Soviet Arsenal ship concept ? That midships feature looks like a "Workers Cooperative Missile Farm" or some such....

Regards & all,

Thomas L. Nielsen
Luxembourg
 
Any word on the type of missile? Looks like 200 SS-N-9s which would ruin any carrier's day though how you could get that thing close enough to launch them is beyond me.
 
According to "snake65" at the Warship Projects Discussion Boards 3.0 the ship was a design by Nevsky PKB.

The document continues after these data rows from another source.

Pathway: Carbon metabolism - Streptococcus suis SC84 (serotype 2)
KEGG pathway sss01200
Organism: Streptococcus suis SC84 (serotype 2) (Prokaryotes > Bacteria > Bacilli > Streptococcus)
Class: Pathway map

## Pentose phosphate pathway (Pentose phosphate cycle) (module M00004, complete in this genome)
(1) beta-D-Glucose 6-phosphate => D-Glucono-1,5-lactone 6-phosphate. beta-D-Glucose 6-phosphate + NADP+ <=> D-Glucono-1,5-lactone 6-phosphate + NADPH + H+ (R02736, EC 1.1.1.363, 1.1.1.49). Catalysed by glucose-6-phosphate 1-dehydrogenase: zwf (SSUSC84_1063). Alternatively: beta-D-Glucose 6-phosphate + NAD+ <=> D-Glucono-1,5-lactone 6-phosphate + NADH + H+ (R10907, EC 1.1.1.363). Catalysed by glucose-6-phosphate 1-dehydrogenase: zwf.
(2) D-Glucono-1,5-lactone 6-phosphate => 6-Phospho-D-gluconate. D-Glucono-1,5-lactone 6-phosphate + H2O <=> 6-Phospho-D-gluconate (R02035, EC 3.1.1.31). Catalysed by 6-phosphogluconolactonase: SSUSC84_1345.
(3) 6-Phospho-D-gluconate => D-Ribulose 5-phosphate. 6-Phospho-D-gluconate + NADP+ <=> D-Ribulose 5-phosphate + CO2 + NADPH + H+ (R01528, EC 1.1.1.44). Catalysed by 6-phosphogluconate dehydrogenase: gnd (SSUSC84_1567). Alternatively: 6-Phospho-D-gluconate + NAD+ <=> D-Ribulose 5-phosphate + CO2 + NADH + H+ (R10221, EC 1.1.1.343). Catalysed by 6-phosphogluconate dehydrogenase: gnd.
(4) D-Ribulose 5-phosphate <=> D-Xylulose 5-phosphate (R01529, EC 5.1.3.1). Catalysed by ribulose-phosphate 3-epimerase: rpe (SSUSC84_1807).
(5) From the product of step 3: D-Ribulose 5-phosphate <=> D-Ribose 5-phosphate. D-Ribose 5-phosphate <=> D-Ribulose 5-phosphate (R01056, EC 5.3.1.6). Catalysed by ribose 5-phosphate isomerase A: rpiA (SSUSC84_1300).
(6) D-Ribose 5-phosphate + D-Xylulose 5-phosphate <=> Sedoheptulose 7-phosphate + D-Glyceraldehyde 3-phosphate. Sedoheptulose 7-phosphate + D-Glyceraldehyde 3-phosphate <=> D-Ribose 5-phosphate + D-Xylulose 5-phosphate (R01641, EC 2.2.1.1). Catalysed by transketolase: SSUSC84_0173, SSUSC84_0174, tkt (SSUSC84_1861).
(7) Sedoheptulose 7-phosphate + D-Glyceraldehyde 3-phosphate <=> D-Erythrose 4-phosphate + D-Fructose 6-phosphate (R08575, EC 2.2.1.2). Catalysed by transaldolase: fsaA (SSUSC84_0634).
(8) D-Erythrose 4-phosphate + D-Xylulose 5-phosphate <=> D-Fructose 6-phosphate + D-Glyceraldehyde 3-phosphate. D-Fructose 6-phosphate + D-Glyceraldehyde 3-phosphate <=> D-Erythrose 4-phosphate + D-Xylulose 5-phosphate (R01067, EC 2.2.1.1). Catalysed by transketolase: SSUSC84_0173, SSUSC84_0174, tkt.
(9) D-Fructose 6-phosphate <=> alpha-D-Glucose 6-phosphate. alpha-D-Glucose 6-phosphate <=> D-Fructose 6-phosphate (R13199, EC 5.3.1.9). Catalysed by glucose-6-phosphate isomerase: pgi (SSUSC84_1858).
(10) alpha-D-Glucose 6-phosphate <=> beta-D-Glucose 6-phosphate (R02739, EC 5.3.1.9). Catalysed by glucose-6-phosphate isomerase: pgi.

## Glycolysis (Embden-Meyerhof pathway), glucose => pyruvate (module M00001, complete in this genome)
(1) alpha-D-Glucose => alpha-D-Glucose 6-phosphate. ATP + alpha-D-Glucose <=> ADP + alpha-D-Glucose 6-phosphate (R01786, EC 2.7.1.2). Catalysed by glucokinase: glkA (SSUSC84_0738).
(2) alpha-D-Glucose 6-phosphate <=> D-Fructose 6-phosphate. Reaction R13199 (pgi), as in step 9 of module M00004.
(3) D-Fructose 6-phosphate => D-Fructose 1,6-bisphosphate. ATP + D-Fructose 6-phosphate <=> ADP + D-Fructose 1,6-bisphosphate (R00756, EC 2.7.1.11). Catalysed by 6-phosphofructokinase 1: pfk (SSUSC84_0478).
(4) D-Fructose 1,6-bisphosphate <=> Glycerone phosphate + D-Glyceraldehyde 3-phosphate (R01068, EC 4.1.2.13). Catalysed by fructose-bisphosphate aldolase, class II: fba (SSUSC84_0300).
(5) Glycerone phosphate <=> D-Glyceraldehyde 3-phosphate. D-Glyceraldehyde 3-phosphate <=> Glycerone phosphate (R01015, EC 5.3.1.1). Catalysed by triosephosphate isomerase (TIM): tpi (SSUSC84_0467).
(6) D-Glyceraldehyde 3-phosphate <=> 3-Phospho-D-glyceroyl phosphate. D-Glyceraldehyde 3-phosphate + Orthophosphate + NAD+ <=> 3-Phospho-D-glyceroyl phosphate + NADH + H+ (R01061, EC 1.2.1.12). Catalysed by glyceraldehyde 3-phosphate dehydrogenase (phosphorylating): plr (SSUSC84_0146).
(7) 3-Phospho-D-glyceroyl phosphate <=> 3-Phospho-D-glycerate. ATP + 3-Phospho-D-glycerate <=> ADP + 3-Phospho-D-glyceroyl phosphate (R01512, EC 2.7.2.3). Catalysed by phosphoglycerate kinase: pgk (SSUSC84_0147).
(8) 3-Phospho-D-glycerate <=> 2-Phospho-D-glycerate. 2-Phospho-D-glycerate <=> 3-Phospho-D-glycerate (R01518, EC 5.4.2.11). Catalysed by 2,3-bisphosphoglycerate-dependent phosphoglycerate mutase: gpmA (SSUSC84_1480).
(9) 2-Phospho-D-glycerate <=> Phosphoenolpyruvate. 2-Phospho-D-glycerate <=> Phosphoenolpyruvate + H2O (R00658, EC 4.2.1.11). Catalysed by enolase 1/2/3: eno (SSUSC84_1350).
(10) Phosphoenolpyruvate => Pyruvate. ATP + Pyruvate <=> ADP + Phosphoenolpyruvate (R00200, EC 2.7.1.40). Catalysed by pyruvate kinase: pyk (SSUSC84_0479).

The ship was designed for Elbrus land attack missiles intended to replace Tochka-S missiles. Elbrus was designed by MIT and was 9.7x1.1 meters, 7600 kg and 1000 km range. Elbrus was aborted when MIT was switched to design Pioneer MRBM.
So, 1080 was in effect a land-attack arsenal ship. It's architecture by the way looks quite similar to 1941 intelligence gathering ship. It's possible, that the hull was started and later used for unique 1941.
http://www.phpbbplanet.com/forum/viewtopic.php?t=3080&mforum=warshipprojects

I thought it was a very interesting design because it resembles the US Navy and DARPA Arsenal Ship, so I decided to share it. The line drawing comes from the book whose cover image I have attached below. I was hoping that our Russian friends might have a copy of this book and might tell us more about this concept.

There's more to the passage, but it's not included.